Records from a data collection

^^^^

Paper: PMC10164546
Source: Rummagene, which extracts columns of genes from supplementary tables. Genes are given as human symbols even where the study used another organism, and not in the table's order.

Column: giad031.nxml--ID
Caption: that we can assess for provenance comparison. This verification was based on the following **5**  Comparisons of execution and verification results. The definition of each execution is defined in Table 4. Five use cases are assigned according to the combination of executions. In the fifth column and below are the number of files for each reproducibility scale defined in Table 2: level 3 is “Fully Reproduced,” level 2 is “Acceptable Difference,” level 1 is “Unacceptable Difference,” and level 0 is “Not Reproduced.”C1C2C3C4C5C6C7C8C9
Genes (7): C9, C5, C3, C2, C6, C7, C4A
Paper: PMC3059204
Source: Rummagene, which extracts columns of genes from supplementary tables. Genes are given as human symbols even where the study used another organism, and not in the table's order.

Column: pone.0017666.s010.xls-Human-Gene
Caption: interactions for quite a few RrmiRs (including miRNAs from the most common RrmiR families, **Table S8**)  List of RrmiR-target pairs validated by biological experiments mined from various sources.(XLS)  Click here for additional data file
Genes (62): MMP13 BACE1 ETS1 TJP1 POU2F2 MAPK1 BCL6 ATF2 NCOA6 SMO CBX7 RASA1 CDKN1A RAB34 KLK10 NIT1 CXCR4 PRMT5 REST CYP8B1 HMGA2 MCL1 E2F1 RBMXL1 ATM HOMER1 VEGFA AP2M1 NFKB1 MITF GPHN PRDM1 RB1 EYA1 IL1A RGS2 PTPRN2 BCL2 NPNT HTR1B MERTK ARHGAP32 E2F6 ARPC5L MPL FOSB MAP3K8 SOX4 CDH1 CD40 ABCC1 RFX4 GRN FOXO1 GABPA CDC42 RAB9B CYP7A1 ERBB2 LRP1 PDGFRB SLC12A5
Paper: PMC7590703
Source: Rummagene, which extracts columns of genes from supplementary tables. Genes are given as human symbols even where the study used another organism, and not in the table's order.

Column: 13287_2020_Article_1964.nxml--Mutated_gene
Caption: then, HSCT has been the standard care for SCID patients with great survival rates [60–6**2**]  Overview of current available clinical trials for different PIDsGATA2WASIL2RGBusulfan 6 mg/kgADABusulfan 4 mg/kg
Genes (16): PIK3CD, RTEL1, IRF8, GATA2, PRF1, STX11, GINS1, LYST, ADA, WAS, PIK3R1, CYBB, IL2RG, MCM4, RAB27A, FCGR3A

^^^^

WHAT TO PRODUCE:
Would you set down, word for word, the lines from the opening of the entries above through the line with "Column: giad031.nxml--ID", both included, and no others?

SOLUTION FOR THIS EXERCISE:
Paper: PMC10164546
Source: Rummagene, which extracts columns of genes from supplementary tables. Genes are given as human symbols even where the study used another organism, and not in the table's order.

Column: giad031.nxml--ID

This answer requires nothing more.